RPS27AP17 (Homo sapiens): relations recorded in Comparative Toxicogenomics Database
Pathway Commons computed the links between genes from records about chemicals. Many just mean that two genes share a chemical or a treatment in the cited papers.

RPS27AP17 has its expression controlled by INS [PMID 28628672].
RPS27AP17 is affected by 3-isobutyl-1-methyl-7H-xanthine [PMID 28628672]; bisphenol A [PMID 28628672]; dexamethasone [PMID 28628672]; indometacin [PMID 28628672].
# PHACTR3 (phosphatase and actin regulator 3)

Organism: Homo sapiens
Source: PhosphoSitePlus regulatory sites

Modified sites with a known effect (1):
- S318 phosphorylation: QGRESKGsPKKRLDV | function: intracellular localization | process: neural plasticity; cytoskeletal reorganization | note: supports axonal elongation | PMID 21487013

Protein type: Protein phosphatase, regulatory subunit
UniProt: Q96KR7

==

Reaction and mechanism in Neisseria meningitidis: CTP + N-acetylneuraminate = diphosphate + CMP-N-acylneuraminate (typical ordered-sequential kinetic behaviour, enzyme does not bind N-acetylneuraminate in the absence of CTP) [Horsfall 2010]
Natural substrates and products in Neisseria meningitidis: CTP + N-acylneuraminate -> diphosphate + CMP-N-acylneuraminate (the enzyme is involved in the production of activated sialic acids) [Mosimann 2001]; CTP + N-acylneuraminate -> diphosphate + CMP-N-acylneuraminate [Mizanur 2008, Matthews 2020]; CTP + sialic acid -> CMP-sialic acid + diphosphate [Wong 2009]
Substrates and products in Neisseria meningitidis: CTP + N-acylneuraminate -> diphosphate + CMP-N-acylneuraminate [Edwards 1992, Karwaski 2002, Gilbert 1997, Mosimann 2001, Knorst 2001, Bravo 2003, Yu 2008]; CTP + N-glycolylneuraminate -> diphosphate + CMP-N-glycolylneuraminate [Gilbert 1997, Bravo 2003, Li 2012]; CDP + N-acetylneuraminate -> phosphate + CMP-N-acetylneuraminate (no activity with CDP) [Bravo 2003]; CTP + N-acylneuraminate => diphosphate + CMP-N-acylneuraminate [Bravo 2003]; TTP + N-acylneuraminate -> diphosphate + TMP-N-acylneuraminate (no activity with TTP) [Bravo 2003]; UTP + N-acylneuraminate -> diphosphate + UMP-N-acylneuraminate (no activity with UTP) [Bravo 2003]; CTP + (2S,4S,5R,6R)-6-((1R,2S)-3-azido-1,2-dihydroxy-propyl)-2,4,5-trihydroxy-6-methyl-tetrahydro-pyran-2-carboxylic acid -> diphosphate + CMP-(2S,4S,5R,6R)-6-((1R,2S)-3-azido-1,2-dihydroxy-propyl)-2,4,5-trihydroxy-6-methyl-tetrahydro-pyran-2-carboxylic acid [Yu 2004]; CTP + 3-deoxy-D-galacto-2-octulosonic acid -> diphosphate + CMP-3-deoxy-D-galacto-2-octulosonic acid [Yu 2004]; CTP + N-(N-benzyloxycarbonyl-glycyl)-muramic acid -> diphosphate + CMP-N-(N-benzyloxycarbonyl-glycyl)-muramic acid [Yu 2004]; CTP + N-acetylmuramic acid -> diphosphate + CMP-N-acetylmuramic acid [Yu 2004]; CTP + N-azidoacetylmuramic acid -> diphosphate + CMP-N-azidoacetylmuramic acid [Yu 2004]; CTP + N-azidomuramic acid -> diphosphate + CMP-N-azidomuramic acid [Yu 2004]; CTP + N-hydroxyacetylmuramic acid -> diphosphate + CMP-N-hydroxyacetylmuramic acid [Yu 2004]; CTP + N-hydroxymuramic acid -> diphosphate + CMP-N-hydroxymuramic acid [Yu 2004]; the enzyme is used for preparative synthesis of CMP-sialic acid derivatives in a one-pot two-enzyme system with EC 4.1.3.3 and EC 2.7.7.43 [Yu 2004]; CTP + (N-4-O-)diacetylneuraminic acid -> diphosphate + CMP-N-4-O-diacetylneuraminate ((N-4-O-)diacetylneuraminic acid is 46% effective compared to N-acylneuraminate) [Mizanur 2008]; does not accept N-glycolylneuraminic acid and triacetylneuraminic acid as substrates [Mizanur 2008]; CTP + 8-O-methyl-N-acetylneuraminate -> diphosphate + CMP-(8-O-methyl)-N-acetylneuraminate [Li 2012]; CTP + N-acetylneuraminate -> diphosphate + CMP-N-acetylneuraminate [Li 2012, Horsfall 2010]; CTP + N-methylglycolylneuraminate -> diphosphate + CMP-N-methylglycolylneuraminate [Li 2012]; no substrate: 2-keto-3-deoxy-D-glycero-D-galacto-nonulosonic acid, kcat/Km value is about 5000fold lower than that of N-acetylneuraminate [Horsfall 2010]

...

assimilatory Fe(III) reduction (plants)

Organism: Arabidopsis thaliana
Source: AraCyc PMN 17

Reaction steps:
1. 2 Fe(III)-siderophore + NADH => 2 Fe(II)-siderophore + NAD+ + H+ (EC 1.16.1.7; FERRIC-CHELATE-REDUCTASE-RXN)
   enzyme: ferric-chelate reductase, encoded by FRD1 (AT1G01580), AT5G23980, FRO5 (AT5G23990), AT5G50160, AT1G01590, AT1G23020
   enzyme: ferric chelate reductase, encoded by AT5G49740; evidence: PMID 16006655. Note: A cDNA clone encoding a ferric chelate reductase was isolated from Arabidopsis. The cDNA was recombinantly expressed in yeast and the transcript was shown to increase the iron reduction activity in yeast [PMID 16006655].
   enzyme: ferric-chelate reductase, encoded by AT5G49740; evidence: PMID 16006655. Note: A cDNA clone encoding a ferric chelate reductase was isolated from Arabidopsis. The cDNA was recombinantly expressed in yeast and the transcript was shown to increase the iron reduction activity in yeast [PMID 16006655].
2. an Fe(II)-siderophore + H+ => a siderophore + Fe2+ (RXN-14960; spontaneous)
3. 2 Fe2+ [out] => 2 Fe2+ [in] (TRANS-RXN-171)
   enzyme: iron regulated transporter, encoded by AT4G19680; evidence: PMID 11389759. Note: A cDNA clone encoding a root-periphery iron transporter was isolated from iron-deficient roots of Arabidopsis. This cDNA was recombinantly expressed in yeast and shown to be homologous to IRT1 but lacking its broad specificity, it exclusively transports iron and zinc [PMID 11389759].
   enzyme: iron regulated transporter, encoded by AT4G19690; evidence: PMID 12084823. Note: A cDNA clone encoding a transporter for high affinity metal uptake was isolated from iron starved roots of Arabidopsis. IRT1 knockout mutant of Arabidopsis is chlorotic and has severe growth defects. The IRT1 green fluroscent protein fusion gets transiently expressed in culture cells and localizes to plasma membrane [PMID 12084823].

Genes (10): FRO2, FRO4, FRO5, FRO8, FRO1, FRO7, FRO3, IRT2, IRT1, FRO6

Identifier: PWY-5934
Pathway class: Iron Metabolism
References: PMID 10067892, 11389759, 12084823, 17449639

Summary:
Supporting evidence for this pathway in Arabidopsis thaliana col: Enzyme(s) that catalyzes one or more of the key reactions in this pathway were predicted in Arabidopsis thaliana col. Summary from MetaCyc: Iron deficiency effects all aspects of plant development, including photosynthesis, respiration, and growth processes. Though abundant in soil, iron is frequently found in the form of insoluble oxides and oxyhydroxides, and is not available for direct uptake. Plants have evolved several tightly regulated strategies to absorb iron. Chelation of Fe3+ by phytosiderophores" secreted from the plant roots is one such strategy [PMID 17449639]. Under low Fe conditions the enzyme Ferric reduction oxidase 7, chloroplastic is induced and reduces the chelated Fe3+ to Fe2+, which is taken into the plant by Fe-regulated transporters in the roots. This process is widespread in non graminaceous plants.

● **To do**
Where a line in the records above contains the word "phosphatase", copy that line.

● **Task answer**
# PHACTR3 (phosphatase and actin regulator 3)
Protein type: Protein phosphatase, regulatory subunit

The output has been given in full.